• YOUR ASSIGNMENT:
Copy exactly, please, the lines of the data from its start through the line containing "Genes with the".

[Collection entries]
Pavir.2NG446200 targets (part 2 of 2)
Panicum virgatum, PlantRegMap

Genes with the motif in their promoter, continued:
Pavir.5NG191800, Pavir.5NG192800, Pavir.5NG196400, Pavir.5NG203600, Pavir.5NG208700, Pavir.5NG215100, Pavir.5NG216900, Pavir.5NG223500, Pavir.5NG224100, Pavir.5NG235400, Pavir.5NG236300, Pavir.5NG246900, Pavir.5NG260300, Pavir.5NG264000, Pavir.5NG267700, Pavir.5NG268500, Pavir.5NG271200, Pavir.5NG273600, Pavir.5NG282400, Pavir.5NG286600, Pavir.5NG287400, Pavir.5NG294100, Pavir.5NG294700, Pavir.5NG298400, Pavir.5NG301200,
Pavir.5NG304600, Pavir.5NG312000, Pavir.5NG312700, Pavir.5NG314600, Pavir.5NG320000, Pavir.5NG320100, Pavir.5NG324500, Pavir.5NG328800, Pavir.5NG331100, Pavir.5NG333500, Pavir.5NG340500, Pavir.5NG343700, Pavir.5NG345400, Pavir.5NG351300, Pavir.5NG353300, Pavir.5NG354900, Pavir.5NG365200, Pavir.5NG366400, Pavir.5NG370000, Pavir.5NG374200, Pavir.5NG375300, Pavir.5NG376400, Pavir.5NG379600, Pavir.5NG387800, Pavir.5NG404700,
Pavir.5NG410600, Pavir.5NG422100, Pavir.5NG427800, Pavir.5NG438800, Pavir.5NG445200, Pavir.5NG453000, Pavir.5NG456200, Pavir.5NG460000, Pavir.5NG461500, Pavir.5NG479300, Pavir.5NG479400, Pavir.5NG484400, Pavir.5NG489500, Pavir.5NG494300, Pavir.5NG506000, Pavir.5NG506100, Pavir.5NG511000, Pavir.5NG511100, Pavir.5NG517000, Pavir.5NG537300, Pavir.5NG549000, Pavir.5NG550400, Pavir.5NG557300, Pavir.5NG557400, Pavir.5NG557900,
Pavir.5NG565000, Pavir.5NG569000, Pavir.5NG573700, Pavir.5NG575400, Pavir.5NG578500, Pavir.5NG582900, Pavir.5NG589900, Pavir.5NG590500, Pavir.5NG592000, Pavir.5NG606900, Pavir.5NG608300, Pavir.5NG609700, Pavir.5NG618400, Pavir.5NG618700, Pavir.5NG625100, Pavir.5NG626800, Pavir.5NG642100, Pavir.5NG646700, Pavir.6KG012300, Pavir.6KG014100, Pavir.6KG031100, Pavir.6KG032900, Pavir.6KG033300, Pavir.6KG036300, Pavir.6KG041100,
Pavir.6KG042500, Pavir.6KG045500, Pavir.6KG054200, Pavir.6KG057500, Pavir.6KG057800, Pavir.6KG060400, Pavir.6KG063200, Pavir.6KG067900, Pavir.6KG075700, Pavir.6KG076700, Pavir.6KG077500, Pavir.6KG078700, Pavir.6KG078800, Pavir.6KG085500, Pavir.6KG087800, Pavir.6KG096200, Pavir.6KG097500, Pavir.6KG101600, Pavir.6KG113900, Pavir.6KG116000, Pavir.6KG122400, Pavir.6KG127000, Pavir.6KG135300, Pavir.6KG147600, Pavir.6KG148200,
Pavir.6KG149900, Pavir.6KG161400, Pavir.6KG164900, Pavir.6KG165000, Pavir.6KG166700, Pavir.6KG167600, Pavir.6KG168500, Pavir.6KG172800, Pavir.6KG175100, Pavir.6KG177800, Pavir.6KG181600, Pavir.6KG189500, Pavir.6KG196000, Pavir.6KG211000, Pavir.6KG212600, Pavir.6KG216700, Pavir.6KG219200, Pavir.6KG239700, Pavir.6KG242200, Pavir.6KG244200, Pavir.6KG251100, Pavir.6KG265400, Pavir.6KG271300, Pavir.6KG271700, Pavir.6KG274100,
Pavir.6KG279100, Pavir.6KG280200, Pavir.6KG281700, Pavir.6KG287800, Pavir.6KG299200, Pavir.6KG304200, Pavir.6KG318900, Pavir.6KG319200, Pavir.6KG328600, Pavir.6KG330300, Pavir.6KG334400, Pavir.6KG346300, Pavir.6KG348800, Pavir.6KG350400, Pavir.6KG356200, Pavir.6KG372000, Pavir.6KG380600, Pavir.6KG382000, Pavir.6KG386000, Pavir.6KG389400, Pavir.6KG389600, Pavir.6KG390500, Pavir.6KG393200, Pavir.6KG394700, Pavir.6KG401600,
Pavir.6KG403200, Pavir.6KG403300, Pavir.6KG404700, Pavir.6KG410200, Pavir.6KG411600, Pavir.6KG412000, Pavir.6KG414900, Pavir.6KG416700, Pavir.6KG417400, Pavir.6NG005000, Pavir.6NG006000, Pavir.6NG014300, Pavir.6NG017600, Pavir.6NG041600, Pavir.6NG041800, Pavir.6NG048100, Pavir.6NG052600, Pavir.6NG052700, Pavir.6NG057300, Pavir.6NG058600, Pavir.6NG067200, Pavir.6NG075800, Pavir.6NG078900, Pavir.6NG086000, Pavir.6NG088800,
Pavir.6NG092500, Pavir.6NG102000, Pavir.6NG107700, Pavir.6NG113000, Pavir.6NG114000, Pavir.6NG114400, Pavir.6NG115900, Pavir.6NG117900, Pavir.6NG118100, Pavir.6NG118800, Pavir.6NG119400, Pavir.6NG131000, Pavir.6NG132100, Pavir.6NG147100, Pavir.6NG147500, Pavir.6NG147600, Pavir.6NG156000, Pavir.6NG156400, Pavir.6NG166700, Pavir.6NG171100, Pavir.6NG177900, Pavir.6NG182300, Pavir.6NG201300, Pavir.6NG211500, Pavir.6NG215700,
Pavir.6NG218200, Pavir.6NG218500, Pavir.6NG221100, Pavir.6NG224000, Pavir.6NG236200, Pavir.6NG236800, Pavir.6NG237400, Pavir.6NG239000, Pavir.6NG249500, Pavir.6NG255700, Pavir.6NG258800, Pavir.6NG259200, Pavir.6NG259900, Pavir.6NG270600, Pavir.6NG275200, Pavir.6NG293100, Pavir.6NG295200, Pavir.6NG301900, Pavir.6NG305800, Pavir.6NG314600, Pavir.6NG317700, Pavir.6NG321100, Pavir.6NG334500, Pavir.6NG339000, Pavir.6NG340900,
Pavir.6NG344200, Pavir.6NG352000, Pavir.6NG356600, Pavir.6NG359500, Pavir.6NG365200, Pavir.7KG012900, Pavir.7KG022400, Pavir.7KG030100, Pavir.7KG037300, Pavir.7KG042100, Pavir.7KG043200, Pavir.7KG052200, Pavir.7KG052900, Pavir.7KG054600, Pavir.7KG056400, Pavir.7KG056700, Pavir.7KG058700, Pavir.7KG059300, Pavir.7KG065100, Pavir.7KG074900, Pavir.7KG084300, Pavir.7KG087100, Pavir.7KG091700, Pavir.7KG096900, Pavir.7KG103300,
Pavir.7KG107000, Pavir.7KG107300, Pavir.7KG108500, Pavir.7KG109900, Pavir.7KG115300, Pavir.7KG126200, Pavir.7KG129700, Pavir.7KG130900, Pavir.7KG138800, Pavir.7KG144200, Pavir.7KG146100, Pavir.7KG155100, Pavir.7KG155500, Pavir.7KG156100, Pavir.7KG183900, Pavir.7KG220700, Pavir.7KG222000, Pavir.7KG223700, Pavir.7KG226400, Pavir.7KG226500, Pavir.7KG231800, Pavir.7KG250400, Pavir.7KG250900, Pavir.7KG257200, Pavir.7KG257800,
Pavir.7KG272100, Pavir.7KG273700, Pavir.7KG286100, Pavir.7KG287900, Pavir.7KG288200, Pavir.7KG293400, Pavir.7KG296500, Pavir.7KG317500, Pavir.7KG319100, Pavir.7KG320200, Pavir.7KG321500, Pavir.7KG327700, Pavir.7KG330800, Pavir.7KG331800, Pavir.7KG340600, Pavir.7KG345100, Pavir.7KG351900, Pavir.7KG356300, Pavir.7KG358700, Pavir.7KG359400, Pavir.7KG364800, Pavir.7KG366500, Pavir.7KG366800, Pavir.7KG376300, Pavir.7KG376500,
Pavir.7KG386000, Pavir.7KG395300, Pavir.7KG409200, Pavir.7KG411100, Pavir.7KG417300, Pavir.7KG426600, Pavir.7KG429600, Pavir.7KG432400, Pavir.7NG000600, Pavir.7NG019500, Pavir.7NG029400, Pavir.7NG036500, Pavir.7NG048300, Pavir.7NG051300, Pavir.7NG055400, Pavir.7NG067600, Pavir.7NG069600, Pavir.7NG069800, Pavir.7NG071300, Pavir.7NG072200, Pavir.7NG074600, Pavir.7NG082800, Pavir.7NG086200, Pavir.7NG087200, Pavir.7NG092600,
Pavir.7NG099000, Pavir.7NG106700, Pavir.7NG114400, Pavir.7NG116600, Pavir.7NG121400, Pavir.7NG126600, Pavir.7NG130600, Pavir.7NG140600, Pavir.7NG140700, Pavir.7NG151500, Pavir.7NG152800, Pavir.7NG157600, Pavir.7NG164100, Pavir.7NG176400, Pavir.7NG187800, Pavir.7NG192400, Pavir.7NG195900, Pavir.7NG203500, Pavir.7NG211100, Pavir.7NG214100, Pavir.7NG217200, Pavir.7NG220500, Pavir.7NG233600, Pavir.7NG235800, Pavir.7NG248400,
Pavir.7NG253300, Pavir.7NG254900, Pavir.7NG255000, Pavir.7NG264000, Pavir.7NG264300, Pavir.7NG271800, Pavir.7NG275900, Pavir.7NG282100, Pavir.7NG292300, Pavir.7NG315600, Pavir.7NG328200, Pavir.7NG329700, Pavir.7NG350600, Pavir.7NG374500, Pavir.7NG396000, Pavir.7NG403700, Pavir.7NG406000, Pavir.7NG411100, Pavir.7NG415500, Pavir.7NG417200, Pavir.7NG417300, Pavir.7NG423900, Pavir.7NG424700, Pavir.7NG429800, Pavir.7NG430200,
Pavir.7NG430900, Pavir.7NG432000, Pavir.7NG443900, Pavir.7NG446900, Pavir.7NG447500, Pavir.7NG447800, Pavir.7NG448700, Pavir.8KG004100, Pavir.8KG006200, Pavir.8KG006500, Pavir.8KG010500, Pavir.8KG016000, Pavir.8KG019500, Pavir.8KG019700, Pavir.8KG021800, Pavir.8KG022100, Pavir.8KG028100, Pavir.8KG029900, Pavir.8KG034000, Pavir.8KG046500, Pavir.8KG050200, Pavir.8KG055000, Pavir.8KG057100, Pavir.8KG058400, Pavir.8KG061300,
Pavir.8KG063200, Pavir.8KG074800, Pavir.8KG076100, Pavir.8KG076200, Pavir.8KG090800, Pavir.8KG091900, Pavir.8KG096200, Pavir.8KG096500, Pavir.8KG101800, Pavir.8KG107500, Pavir.8KG108000, Pavir.8KG109300, Pavir.8KG109700, Pavir.8KG112000, Pavir.8KG114700, Pavir.8KG115300, Pavir.8KG119300, Pavir.8KG127300, Pavir.8KG128200, Pavir.8KG130800, Pavir.8KG132200, Pavir.8KG134200, Pavir.8KG137000, Pavir.8KG137200, Pavir.8KG138400,
Pavir.8KG138900, Pavir.8KG140500, Pavir.8KG149200, Pavir.8KG149700, Pavir.8KG150800, Pavir.8KG151500, Pavir.8KG151600, Pavir.8KG151900, Pavir.8KG154600, Pavir.8KG155200, Pavir.8KG160400, Pavir.8KG162900, Pavir.8KG164000, Pavir.8KG170200, Pavir.8KG173800, Pavir.8KG179200, Pavir.8KG179900, Pavir.8KG186400, Pavir.8KG187400, Pavir.8KG187700, Pavir.8KG197100, Pavir.8KG197200, Pavir.8KG198000, Pavir.8KG205600, Pavir.8KG209900,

• WRITTEN RESPONSE:
Pavir.2NG446200 targets (part 2 of 2)
Panicum virgatum, PlantRegMap

Genes with the motif in their promoter, continued:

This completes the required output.